Schrödinger, 120 West 45th Street, New York, New York 10036, United States.
J Med Chem. 2020 May 28;63(10):5398-5420. doi: 10.1021/acs.jmedchem.0c00245. Epub 2020 May 6.
USP7 is a promising target for cancer therapy as its inhibition is expected to decrease function of oncogenes, increase tumor suppressor function, and enhance immune function. Using a structure-based drug design strategy, a new class of reversible USP7 inhibitors has been identified that is highly potent in biochemical and cellular assays and extremely selective for USP7 over other deubiquitinases. The succinimide was identified as a key potency-driving motif, forming two strong hydrogen bonds to the allosteric pocket of USP7. Redesign of an initial benzofuran-amide scaffold yielded a simplified ether series of inhibitors, utilizing acyclic conformational control to achieve proper amine placement.

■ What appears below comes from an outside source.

photosystem II | 2 H2O, water [chloroplast] + 4 H+, proton [chloroplast] + 4 Photon [chloroplast] + 2 Plastoquinone-9 [chloroplast] + 0.00847227 prot_G00024 [chloroplast] + 0.00585607 prot_G00137 [chloroplast] + 0.00852701 prot_G00232 [chloroplast] + 0.0043989 prot_G00284 [chloroplast] + 0.00411388 prot_G00503 [chloroplast] + 0.00354605 prot_G00579 [chloroplast] + 0.0105973 prot_G00800 [chloroplast] + 0.00334461 prot_G00816 [chloroplast] + 0.00721216 prot_G01079 [chloroplast] + 0.0033811 prot_G01568 [chloroplast] + 0.0106965 prot_G01588 [chloroplast] + 0.0167511 prot_G01767 [chloroplast] + 0.014829 prot_G01779 [chloroplast] + 0.0144323 prot_P56761 [chloroplast] + 0.00342562 prot_P56779 [chloroplast] + 0.00150243 prot_P56781 [chloroplast] + 0.0025454 prot_P56782 [chloroplast] + 0.00239724 prot_P56790 [chloroplast] + 0.00163125 prot_P60129 [chloroplast] + 0.00139477 prot_P61839 [chloroplast] + 0.00161446 prot_P62095 [chloroplast] + 0.00152104 prot_P62100 [chloroplast] + 0.00138054 prot_P62109 [chloroplast] + 0.00172321 prot_P62113 [chloroplast] => O2, oxygen [chloroplast] + 4 H+, proton [thylakoidLumen] + 2 Plastoquinol-9 [chloroplast] | several | 1.10.3.9 | ATTanz_1_CG10360 and ATTanz_1_CG10430 and ATTanz_1_CG10940 and ATTanz_1_CG11350 and ATTanz_1_1G15490 and ATTanz_1_1G42390 and ATTanz_1_1G59910 and ATTanz_1_1G70640 and ATTanz_1_2G14190 and ATTanz_1_2G29960 and ATTanz_1_3G30260 and ATTanz_1_3G46540 and ATTanz_1_4G28350 and AtCg00070 and AtCg00080 and AtCg00220 and AtCg00270 and AtCg00300 and AtCg00550 and AtCg00560 and AtCg00570 and AtCg00580 and AtCg00690 and AtCg00700 | -
photosystem II | 2 H2O, water [chloroplast] + 4 H+, proton [chloroplast] + 4 Photon [chloroplast] + 2 Plastoquinone-9 [chloroplast] + 0.00847227 prot_G00024 [chloroplast] + 0.00585607 prot_G00137 [chloroplast] + 0.00852701 prot_G00232 [chloroplast] + 0.0043989 prot_G00284 [chloroplast] + 0.00411388 prot_G00503 [chloroplast] + 0.00354605 prot_G00579 [chloroplast] + 0.0105973 prot_G00800 [chloroplast] + 0.00334461 prot_G00816 [chloroplast] + 0.00721216 prot_G01079 [chloroplast] + 0.0106965 prot_G01588 [chloroplast] + 0.0170967 prot_G01639 [chloroplast] + 0.0033811 prot_G01765 [chloroplast] + 0.014829 prot_G01779 [chloroplast] + 0.0144323 prot_P56761 [chloroplast] + 0.00342562 prot_P56779 [chloroplast] + 0.00150243 prot_P56781 [chloroplast] + 0.0025454 prot_P56782 [chloroplast] + 0.00239724 prot_P56790 [chloroplast] + 0.00163125 prot_P60129 [chloroplast] + 0.00139477 prot_P61839 [chloroplast] + 0.00161446 prot_P62095 [chloroplast] + 0.00152104 prot_P62100 [chloroplast] + 0.00138054 prot_P62109 [chloroplast] + 0.00172321 prot_P62113 [chloroplast] => O2, oxygen [chloroplast] + 4 H+, proton [thylakoidLumen] + 2 Plastoquinol-9 [chloroplast] | several | 1.10.3.9 | ATTanz_1_CG10360 and ATTanz_1_CG10430 and ATTanz_1_CG10930 and ATTanz_1_CG11360 and ATTanz_1_1G15490 and ATTanz_1_1G42390 and ATTanz_1_1G59910 and ATTanz_1_1G70640 and ATTanz_1_2G14190 and ATTanz_1_2G29960 and ATTanz_1_3G30260 and ATTanz_1_3G46540 and ATTanz_1_4G28350 and AtCg00070 and AtCg00080 and AtCg00220 and AtCg00270 and AtCg00300 and AtCg00550 and AtCg00560 and AtCg00570 and AtCg00580 and AtCg00690 and AtCg00700 | -
photosystem II | 2 H2O, water [chloroplast] + 4 H+, proton [chloroplast] + 4 Photon [chloroplast] + 2 Plastoquinone-9 [chloroplast] + 0.00847227 prot_G00024 [chloroplast] + 0.00585607 prot_G00137 [chloroplast] + 0.00852701 prot_G00232 [chloroplast] + 0.0043989 prot_G00284 [chloroplast] + 0.00411388 prot_G00503 [chloroplast] + 0.00354605 prot_G00579 [chloroplast] + 0.0105973 prot_G00800 [chloroplast] + 0.00334461 prot_G00816 [chloroplast] + 0.00721216 prot_G01079 [chloroplast] + 0.0118793 prot_G01589 [chloroplast] + 0.0033811 prot_G01636 [chloroplast] + 0.0266649 prot_G01696 [chloroplast] + 0.0170967 prot_G01717 [chloroplast] + 0.0144323 prot_P56761 [chloroplast] + 0.00342562 prot_P56779 [chloroplast] + 0.00150243 prot_P56781 [chloroplast] + 0.0025454 prot_P56782 [chloroplast] + 0.00239724 prot_P56790 [chloroplast] + 0.00163125 prot_P60129 [chloroplast] + 0.00139477 prot_P61839 [chloroplast] + 0.00161446 prot_P62095 [chloroplast] + 0.00152104 prot_P62100 [chloroplast] + 0.00138054 prot_P62109 [chloroplast] + 0.00172321 prot_P62113 [chloroplast] => O2, oxygen [chloroplast] + 4 H+, proton [thylakoidLumen] + 2 Plastoquinol-9 [chloroplast] | several | 1.10.3.9 | ATTanz_1_CG10300 and ATTanz_1_CG10590 and ATTanz_1_CG11040 and ATTanz_1_CG11150 and ATTanz_1_1G15490 and ATTanz_1_1G42390 and ATTanz_1_1G59910 and ATTanz_1_1G70640 and ATTanz_1_2G14190 and ATTanz_1_2G29960 and ATTanz_1_3G30260 and ATTanz_1_3G46540 and ATTanz_1_4G28350 and AtCg00070 and AtCg00080 and AtCg00220 and AtCg00270 and AtCg00300 and AtCg00550 and AtCg00560 and AtCg00570 and AtCg00580 and AtCg00690 and AtCg00700 | -
photosystem II | 2 H2O, water [chloroplast] + 4 H+, proton [chloroplast] + 4 Photon [chloroplast] + 2 Plastoquinone-9 [chloroplast] + 0.00847227 prot_G00024 [chloroplast] + 0.00585607 prot_G00137 [chloroplast] + 0.00852701 prot_G00232 [chloroplast] + 0.0043989 prot_G00284 [chloroplast] + 0.00411388 prot_G00503 [chloroplast] + 0.00354605 prot_G00579 [chloroplast] + 0.0105973 prot_G00800 [chloroplast] + 0.00334461 prot_G00816 [chloroplast] + 0.00721216 prot_G01079 [chloroplast] + 0.0118793 prot_G01589 [chloroplast] + 0.0170967 prot_G01601 [chloroplast] + 0.0266649 prot_G01696 [chloroplast] + 0.0033811 prot_G01740 [chloroplast] + 0.0144323 prot_P56761 [chloroplast] + 0.00342562 prot_P56779 [chloroplast] + 0.00150243 prot_P56781 [chloroplast] + 0.0025454 prot_P56782 [chloroplast] + 0.00239724 prot_P56790 [chloroplast] + 0.00163125 prot_P60129 [chloroplast] + 0.00139477 prot_P61839 [chloroplast] + 0.00161446 prot_P62095 [chloroplast] + 0.00152104 prot_P62100 [chloroplast] + 0.00138054 prot_P62109 [chloroplast] + 0.00172321 prot_P62113 [chloroplast] => O2, oxygen [chloroplast] + 4 H+, proton [thylakoidLumen] + 2 Plastoquinol-9 [chloroplast] | several | 1.10.3.9 | ATTanz_1_CG10300 and ATTanz_1_CG10590 and ATTanz_1_CG11030 and ATTanz_1_CG11160 and ATTanz_1_1G15490 and ATTanz_1_1G42390 and ATTanz_1_1G59910 and ATTanz_1_1G70640 and ATTanz_1_2G14190 and ATTanz_1_2G29960 and ATTanz_1_3G30260 and ATTanz_1_3G46540 and ATTanz_1_4G28350 and AtCg00070 and AtCg00080 and AtCg00220 and AtCg00270 and AtCg00300 and AtCg00550 and AtCg00560 and AtCg00570 and AtCg00580 and AtCg00690 and AtCg00700 | -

Further improvements were realized upon replacing the ether-linked amines with carbon-linked morpholines, a modification motivated by free energy perturbation (FEP+) calculations. This led to the discovery of compound , a highly potent, selective, and orally bioavailable USP7 inhibitor. In xenograft studies, compound demonstrated tumor growth inhibition in both p53 wildtype and p53 mutant cancer cell lines, demonstrating that USP7 inhibitors can suppress tumor growth through multiple different pathways.
USP7 是癌症治疗的一个有前途的靶点,因为其抑制作用有望降低癌基因的功能,增加肿瘤抑制因子的功能,并增强免疫功能。采用基于结构的药物设计策略,已经鉴定出一类新型的可逆 USP7 抑制剂,在生化和细胞测定中具有很高的活性,对 USP7 的选择性远远超过其他去泛素化酶。琥珀酰亚胺被确定为一个关键的效力驱动基序,与 USP7 的变构口袋形成两个强氢键。对初始苯并呋喃酰胺支架进行重新设计,得到了简化的醚系列抑制剂,利用无环构象控制来实现适当的胺定位。在用碳连接的吗啉取代醚连接的胺后,进一步得到了改进,这一修饰是受到自由能微扰(FEP+)计算的启发。这导致了化合物的发现,它是一种高效、选择性和可口服生物利用的 USP7 抑制剂。在异种移植研究中,化合物在 p53 野生型和 p53 突变型癌细胞系中均显示出肿瘤生长抑制作用,表明 USP7 抑制剂可以通过多种不同的途径抑制肿瘤生长。